Exercise directions >> Each line of the material, from the first through the one containing "Up-regulated or higher", is to be written out exactly.

Data for this exercise >>
Organism: Homo sapiens
Source: Enrichr library RummaGEO DrugPerturbations 2025
Set type: genes differentially expressed after treatment with a drug or compound
Resource: https://rummageo.com/

Up-regulated or higher (942):
AADAT, ABCB10, ABCC5, ABHD3, ABL2, ABLIM1, ACAD11, ACVR2A, ACVR2B, ACYP1, ADAM17, ADGRG6, AFDN, AFF1, AGO2, AGPAT5, AGPS, AGTPBP1, AHCTF1, AHI1, AKAP1, AKAP10, AKT3, ALDH1L2, ALG13,
ALG2, ALG8, ALMS1, ALS2, AMOTL1, ANKHD1, ANKIB1, ANKRA2, ANKRD10, ANO3, ANO6, ANTXR2, AP1G1, AP3M2, ARCN1, AREG, ARFGEF2, ARFGEF3, ARK2N, ARL6, ARSK, ARV1, ASAP1, ASCC3, ASPH,
ASPN, ASXL2, ATAD1, ATAD2, ATF6, ATG3, ATP11A, ATP2A2, ATP2C1, ATP6V1A, ATP7A, ATP9B, ATPAF1, ATXN7, B3GALNT2, B4GALNT2, BAG5, BAIAP2L1, BARD1, BAZ1A, BBS2, BDP1, BLK, BLM, BLOC1S6,
BLTP1, BMPR1A, BNIP3, BPNT2, BPTF, BRAF, BRCA1, BRCA2, BRD10, BRD7, BRI3BP, BRIP1, BRMS1L, BRWD3, BTAF1, BTBD7, BUB1B, C18orf54, C2orf92, C5, C5orf34, C9orf40, CALU, CAMK2D, CANX,
CAPRIN2, CARD8, CASP8AP2, CBL, CBLN2, CBX5, CCDC117, CCDC14, CCDC150, CCDC158, CCDC181, CCDC77, CCNE1, CCNE2, CCNL1, CCNT1, CCNT2, CCP110, CD36, CD46, CDC23, CDC42EP3, CDC5L, CDC6, CDCA2,
CDH2, CDK12, CDK19, CDK2, CDK5R1, CDKL1, CDKN2AIP, CDKN2B, CEMIP2, CENPK, CEP120, CEP128, CEP152, CEP162, CEP170, CEP192, CEP295, CEP350, CEP83, CEP85L, CEP97, CERS6, CFAP44, CHAMP1, CHRNA5,
CHSY1, CLCC1, CLCN3, CLCN5, CLDN1, CLDN23, CLEC2D, CLHC1, CLSPN, CMC4, CMYA5, CNST, COASY, COCH, COPB1, CPAP, CPE, CPLANE1, CPNE8, CPSF2, CRACR2A, CRYBG3, CRYGS, CTHRC1, CTPS2,
CTTNBP2NL, CUL2, CYP4Z1, DARS2, DCAF17, DCBLD2, DDHD2, DDR2, DDX17, DDX46, DDX5, DEGS1, DHFR, DHX40, DIAPH3, DICER1, DIS3L, DIXDC1, DMTF1, DMXL1, DMXL2, DNA2, DNAJA4, DNAJC1, DNAJC10,
DNAJC22, DNAJC28, DNER, DOCK5, DPY19L1, DPY19L3, DSN1, DST, DSTYK, DYNAP, E2F7, E2F8, ECD, EDEM1, EDEM3, EDRF1, EFCAB14, EFNB2, EFR3A, EIF2AK3, EIF4A2, ELL2, EMB, EME1, ENOSF1,
ENTPD1, ENTPD5, EOMES, EP400, EPB41L4B, ERBB3, ERCC6L, ERGIC2, ERLIN1, ERO1A, ERO1B, ESCO2, EXD2, EXO1, EXOG, EYA3, F11R, F2R, F2RL2, FAM162A, FAM169A, FAM234B, FAM241A, FAM9A, FANCB,
FANCD2, FANCI, FANCM, FAT4, FBXL4, FBXO21, FGFR3, FHIP1A, FIGNL1, FIRRM, FKBP5, FLVCR1, FMNL2, FNBP1L, FNBP4, FNDC3B, FNIP2, FOXJ3, FRYL, FUCA1, GAD1, GALC, GALNT1, GALNT12, GALNT15,
GAPVD1, GAREM1, GART, GASK1A, GBE1, GCH1, GDF11, GEN1, GGNBP2, GINS3, GLCE, GLDC, GLIPR1, GNG4, GNPAT, GNPTAB, GOLGA6L9, GOLGA8A, GOLGA8B, GOLGA8R, GOLGB1, GOLM1, GPAM, GPATCH2L, GPCPD1,
GPHRA, GPR137C, GPR87, GPRASP2, GPRC5A, GREB1L, GXYLT1, HACD2, HACD3, HACE1, HCN1, HEATR5A, HEATR5B, HECTD1, HHLA1, HIPK1, HMGXB4, HNF1B, HOMER2, HOXA13, HP1BP3, HPS3, HPS5, HS2ST1, HSD17B4,
HSPA12A, HSPA9, HYDIN, IARS1, IARS2, IFIT2, IFNGR1, IFNLR1, IFT56, IGFL3, IGSF9, IL1RAP, INHBA, INKA2, INVS, IPO11, IPO5, IQCM, IQGAP2, ITGA7, ITGB1, ITSN2, KCNG3, KCTD3, KDELR3,
KDM1B, KDM3A, KHDC4, KIF15, KIF1B, KIF21A, KIF23, KIF2A, KIFBP, KLHL12, KLHL20, KLHL38, KMT2A, KMT2E, KNTC1, KPNA1, LARS1, LCLAT1, LECT2, LEMD3, LGR4, LHX1, LIN9, LMBRD2, LMLN,
LNPEP, LNPK, LOX, LPAR3, LPGAT1, LPP, LRIG2, LRP11, LRP12, LRP8, LRRC8B, LSM11, LTA4H, LYST, MAB21L3, MALT1, MAN1A2, MAN2A1, MAP2K1, MAP3K21, MAP3K7, MAP3K9, MAP4K3, MAPDA, MAPK1IP1L,
MAPK9, MAPKAPK5, MARCHF1, MASTL, MATN2, MBD4, MBOAT2, MCCC2, MCM10, MCM8, MCM9, MCOLN3, MED12L, MED14, MED20, MED23, MEF2A, MEGF6, MEGF9, MELK, METTL8, MFAP3, MFSD8, MGA, MGST1,
MIA3, MIPOL1, MITF, MLKL, MLLT10, MLPH, MMP1, MNS1, MOCS2, MON2, MORC4, MOSPD2, MPPE1, MRPS25, MSANTD2, MSANTD3-TMEFF1, MSH2, MSH6, MTARC1, MTARC2, MTBP, MTERF2, MTNAP1, MTR, MUSK,
MYCBP2, MYH10, MYO1B, MYORG, MYSM1, MYZAP, NAA25, NAF1, NANP, NBPF1, NCAPD3, NCBP1, NDC1, NDUFAF6, NDUFAF7, NEBL, NEDD4, NEIL3, NEK4, NEK9, NEMF, NEMP1, NFXL1, NGLY1, NIN,
NIPSNAP3B, NKAIN3, NKTR, NOL8, NOSTRIN, NPAT, NPIPB13, NPIPB15, NPIPB2, NSD3, NT5DC3, NT5E, NUP107, NUP133, NUP153, NUP155, NUP160, NUP205, OAS2, OAS3, OCRL, OGT, OMA1, OR2M3, ORC3,
ORC6, OSBPL11, OSBPL1A, OSBPL6, OSBPL9, OSMR, OTUD3, OTULINL, OXCT1, P4HA1, P4HA2, PABIR2, PABIR3, PACRGL, PAGE2, PALB2, PANK1, PAQR5, PARP11, PARP2, PARP9, PCLAF, PCNX1, PCNX4, PCYOX1L,
PDE3B, PDE5A, PDGFD, PDK3, PEAK1, PGM3, PHLPP2, PHTF1, PIAS2, PIGA, PIGB, PIGH, PIGU, PIK3R4, PIKFYVE, PLAG1, PLD4, PLEKHA5, PLEKHH1, PLEKHH2, PLOD2, PLS1, PNMA8A, PNN, POC1B,
POC5, POGK, POGLUT1, POGLUT2, POGLUT3, POLA1, POLD3, POLE2, POLE3, POLK, POLR1B, POLR2B, POLR3G, POMK, PPHLN1, PPIP5K2, PPP1R3B, PPT1, PPWD1, PRCP, PRDM2, PRKAB2, PRKACB, PRKAR2B, PRKD3,
PRKDC, PRKX, PROC, PROS1, PROX2, PRPF39, PRPS2, PRRC2C, PRRG1, PRRX1, PRTG, PTCD3, PTPDC1, PTPN11, PTPN3, PTPRZ1, PUS7, PWWP2A, PXK, QPCT, QTRT2, R3HDM1, RAB23, RAB33B, RAB39A,
RAB3B, RAB3GAP2, RAB9B, RABEP1, RAD51, RAD51AP1, RAI14, RALGAPA1, RALGAPB, RALGPS2, RANBP2, RANBP9, RAPGEF5, RAPGEF6, RBBP5, RBBP8, RBL1, RBL2, RBM22, RBM25, RBM39, RCAN2, RCBTB2, RCOR1, RDH10,
RDH12, REEP1, REL, RELCH, RET, RETREG1, REV1, RFC4, RFC5, RFWD3, RGS12, RGS5, RHBDL3, RHOBTB3, RIC8B, RINT1, RMI2, RNF103, RNF111, RNF128, RNF144A, RNF149, ROBO1, RPRD2, RRM1,
RRM2, RRP1B, RSRC2, RSRP1, RTN3, RTTN, RYR3, S100PBP, SACS, SALL4, SASS6, SAXO6, SBNO1, SCAPER, SCARB2, SCML2, SCN2A, SEC23A, SEC24A, SEL1L, SEL1L3, SENP1, SENP2, SEPTIN8, SERPINA2,
SESN1, SESTD1, SETX, SF3B1, SFT2D2, SGCB, SGMS2, SHOX2, SHTN1, SKA3, SKIL, SLC12A2, SLC15A2, SLC16A1, SLC16A10, SLC16A14, SLC18B1, SLC19A1, SLC19A2, SLC22A4, SLC23A1, SLC25A14, SLC2A10, SLC30A6, SLC31A1,
SLC35A1, SLC35A5, SLC35B4, SLC35D1, SLC39A14, SLC39A9, SLC41A1, SLC44A5, SLC49A4, SLC4A7, SLC9A7, SLF1, SLF2, SLTM, SMAD5, SMAD9, SMC5, SMIM36, SMN2, SNX25, SON, SP140L, SPATA31F1, SPDL1, SPDYA,
SPDYE2, SPICE1, SPIN3, SPOCD1, SPTLC1, SPTLC2, SRBD1, SRD5A3, SREK1, SRGAP2B, SRRM1, SRRM4, SSR1, ST3GAL6, ST8SIA6, STIL, STIM2, STOM, STRIP2, STRN3, STS, STX11, STX16, STXBP5L, SULT1B1,
SUPT16H, SUPT20H, SYNE3, SYNJ1, SYNJ2, SYNM, TACC1, TAF2, TAF4, TAOK1, TAPT1, TAS2R19, TASOR2, TBC1D9, TBX21, TCEANC2, TCERG1, TCF19, TCFL5, TCP1, TEC, TEFM, TET3, TFDP1, THEM4,
THOC1, THSD4, THUMPD1, THUMPD2, TIA1, TIAM1, TIGD1, TIGD7, TINAGL1, TM9SF2, TMEM107, TMEM131, TMEM181, TMEM182, TMEM45A, TMEM50B, TMEM97, TMOD4, TMTC3, TMX3, TNKS, TOP2A, TOPBP1, TOPORS, TOR1AIP1,
TOR1AIP2, TPP2, TPR, TRAF5, TRIM23, TRIM24, TRIM37, TRIP11, TRIP12, TRIP13, TRPC1, TRPM8, TSC22D1, TSLIG2, TSPAN3, TTC13, TTC14, TTC21B, TTC3, TTPAL, TTR, TUB, TUBE1, TUBGCP5, TUG1,
TXLNG, TXNDC12, TXNDC16, TXNRD1, TYMS, UACA, UBE4A, UBR1, UBR3, UBR7, UBXN2B, UBXN4, UBXN8, UGGT2, UGT8, UHRF2, ULBP3, ULK2, UNK, UPF3B, USP28, USP34, USP37, USP48, USP49,
USP51, USP53, USP6, USP9X, UTP15, UTP20, UXT, VASH2, VCL, VEGFA, VLDLR, VPS13A, VPS13C, VPS37A, VPS45, VPS8, WAPL, WASF1, WBP11, WDHD1, WDR17, WDR35, WDR36, WDR44, WDR47,
WDR75, WRN, XPO4, XPOT, XPR1, YTHDC2, YTHDF3, ZBTB11, ZBTB35, ZC3H11A, ZC3H13, ZC3H14, ZCCHC8, ZDHHC13, ZDHHC21, ZDHHC23, ZDHHC6, ZFC3H1, ZFP62, ZFX, ZGRF1, ZMPSTE24, ZMYM4, ZNF117, ZNF177,
ZNF180, ZNF195, ZNF223, ZNF224, ZNF248, ZNF266, ZNF286A, ZNF331, ZNF367, ZNF41, ZNF417, ZNF432, ZNF470, ZNF507, ZNF510, ZNF519, ZNF525, ZNF546, ZNF548, ZNF550, ZNF594, ZNF597, ZNF605, ZNF614, ZNF660,
ZNF684, ZNF700, ZNF714, ZNF75A, ZNF772, ZNF776, ZNF789, ZNF799, ZNF808, ZNF81, ZNF814, ZNF93, ZNRF3, ZSWIM6, ZWILCH, ZYG11B, ZZZ3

Reply >>
Organism: Homo sapiens
Source: Enrichr library RummaGEO DrugPerturbations 2025
Set type: genes differentially expressed after treatment with a drug or compound
Resource: https://rummageo.com/

Up-regulated or higher (942):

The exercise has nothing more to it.